• **Your goal**: In the data that follows, find the line with "(4) Sulfite <=>"; transcribe it, every later line up to the one with "Further reactions", and that line as well, exactly and with no others.
(Records shown)
Pathway: Sulfur metabolism - Xylella fastidiosa MUL0034
KEGG pathway xfl00920
Organism: Xylella fastidiosa MUL0034 (Prokaryotes > Bacteria > other Gammaproteobacteria > Xylella)
Class: Metabolism > Energy metabolism

Sulfur is an essential element for life and the metabolism of organic sulfur compounds plays an important role in the global sulfur cycle. Sulfur occurs in various oxidation states ranging from +6 in sulfate to -2 in sulfide (H2S). Sulfate reduction can occur in both an energy consuming assimilatory pathway and an energy producing dissimilatory pathway. The assimilatory pathway, which is found in a wide range of organisms, produces reduced sulfur compounds for the biosynthesis of S-containing amino acids and does not lead to direct excretion of sulfide. In the dissimilatory pathway, which is restricted to obligatory anaerobic bacterial and archaeal lineages, sulfate (or sulfur) is the terminal electron acceptor of the respiratory chain producing large quantities of inorganic sulfide. Both pathways start from the activation of sulfate by reaction with ATP to form adenylyl sulfate (APS). In the assimilatory pathway APS is converted to 3'-phosphoadenylyl sulfate (PAPS) and then reduced to sulfite, and sulfite is further reduced to sulfide by the assimilatory sulfite reductase. In the dissimilatory pathway APS is directly reduced to sulfite, and sulfite is further reduced to sulfide by the dissimilatory sulfite reductase. The capacity for oxidation of sulfur is quite widespread among bacteria and archaea, comprising phototrophs and chemolithoautotrophs. The SOX (sulfur-oxidation) system is a well-known sulfur oxidation pathway and is found in both photosynthetic and non-photosynthetic sulfur-oxidizing bacteria. Green sulfur bacteria and purple sulfur bacteria carry out anoxygenic photosynthesis with reduced sulfur compounds such as sulfide and elemental sulfur, as well as thiosulfate (in some species with the SOX system), as the electron donor for photoautotrophic growth. In some chemolithoautotrophic sulfur oxidizers (such as Thiobacillus denitrificans), it has been suggested that dissimilatory sulfur reduction enzymes operate in the reverse direction, forming a sulfur oxidation pathway from sulfite to APS and then to sulfate.

Assimilatory sulfate reduction, sulfate => H2S (module M00176, complete in this genome)
(1) Sulfate <=> Adenylyl sulfate. ATP + Sulfate <=> Diphosphate + Adenylyl sulfate (R00529, EC 2.7.7.4). Catalysed by bifunctional enzyme CysN/CysC: P303_03520; sulfate adenylyltransferase subunit 2: P303_03515.
(2) Adenylyl sulfate => 3'-Phosphoadenylyl sulfate. ATP + Adenylyl sulfate <=> ADP + 3'-Phosphoadenylyl sulfate (R00509, EC 2.7.1.25). Catalysed by bifunctional enzyme CysN/CysC: P303_03520.
(3) 3'-Phosphoadenylyl sulfate => Sulfite. Thioredoxin + 3'-Phosphoadenylyl sulfate <=> Thioredoxin disulfide + Sulfite + Adenosine 3',5'-bisphosphate (R02021, EC 1.8.4.8). Catalysed by phosphoadenosine phosphosulfate reductase: P303_03500.
(4) Sulfite <=> Hydrogen sulfide. Hydrogen sulfide + 3 NADP+ + 3 H2O <=> Sulfite + 3 NADPH + 3 H+ (R00858, EC 1.8.1.2). Catalysed by sulfite reductase (NADPH) flavoprotein alpha-component: P303_03510; sulfite reductase (NADPH) hemoprotein beta-component: P303_03505.

Further reactions
O-Acetyl-L-serine + Hydrogen sulfide => L-Cysteine. O-Acetyl-L-serine + Hydrogen sulfide <=> L-Cysteine + Acetate (R00897, EC 2.5.1.47). Catalysed by cysteine synthase: P303_00645, P303_11425.
3'-Phosphoadenylyl sulfate => Adenylyl sulfate. 3'-Phosphoadenylyl sulfate + H2O <=> Adenylyl sulfate + Orthophosphate (R00508, EC 3.1.3.7). Catalysed by 3'(2'), 5'-bisphosphate nucleotidase: P303_11130.
O-Succinyl-L-homoserine + Hydrogen sulfide => Succinate + L-Homocysteine. O-Succinyl-L-homoserine + Hydrogen sulfide <=> L-Homocysteine + Succinate (R01288, EC 2.5.1.48). Catalysed by cystathionine gamma-synthase: P303_00795.
L-Homoserine => O-Succinyl-L-homoserine. Succinyl-CoA + L-Homoserine <=> CoA + O-Succinyl-L-homoserine (R01777, EC 2.3.1.46). Catalysed by homoserine O-acetyltransferase/O-succinyltransferase: P303_00790, P303_07165.

Other genes on the map
P303_02515: sulfate/thiosulfate transport system substrate-binding protein [K23163]
P303_02520: sulfate/thiosulfate transport system permease protein [K02046]
P303_02525: sulfate/thiosulfate transport system permease protein [K02047]
P303_02530: sulfate ABC transporter ATP-binding protein [K02045; EC 7.3.2.3]

Compounds on the map
Acetate; Succinate; 3'-Phosphoadenylyl sulfate; Adenosine 3',5'-bisphosphate; Sulfate; L-Serine; L-Methionine; Acetaldehyde; Sulfur; Sulfite; L-Cysteine; L-Homocysteine; Propanoate; Adenylyl sulfate; Taurine; L-Homoserine; Hydrogen sulfide; Thiosulfate; Methanethiol; Acrylic acid; Dimethyl sulfide; Propenoyl-CoA; O-Acetyl-L-serine; 3-Hydroxypropanoate; O-Succinyl-L-homoserine; 4-Methylthio-2-oxobutanoic acid; Trithionate; Tetrathionate; S-Methyl-L-methionine; 2-(Methylthio)ethanesulfonate; S,S-Dimethyl-beta-propiothetin; 3-(Methylthio)propanoate; Dimethyl sulfone; Dimethyl sulfoxide; Methanesulfonic acid; Alkanesulfonate; S-Sulfanylglutathione; Polysulfide; 3-(Methylthio)propanoyl-CoA; 3-(Methylthio)acryloyl-CoA; (2R)-2-Hydroxy-4-(methylsulfanyl)butanoate; (2R)-4-(Dimethylsulfaniumyl)-2-hydroxybutanoate; Protein-trisulfide; 3-Aminopropyl(dimethyl)sulfanium; 3-Dimethylsulfoniopropionaldehyde

Modules complete in this genome
Assimilatory sulfate reduction, sulfate => H2S (M00176)

Related pathways
Glycine, serine and threonine metabolism; Cysteine and methionine metabolism; Propanoate metabolism; Methane metabolism; Other carbon fixation pathways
(End Records shown)
• **Output**:
(4) Sulfite <=> Hydrogen sulfide. Hydrogen sulfide + 3 NADP+ + 3 H2O <=> Sulfite + 3 NADPH + 3 H+ (R00858, EC 1.8.1.2). Catalysed by sulfite reductase (NADPH) flavoprotein alpha-component: P303_03510; sulfite reductase (NADPH) hemoprotein beta-component: P303_03505.

Further reactions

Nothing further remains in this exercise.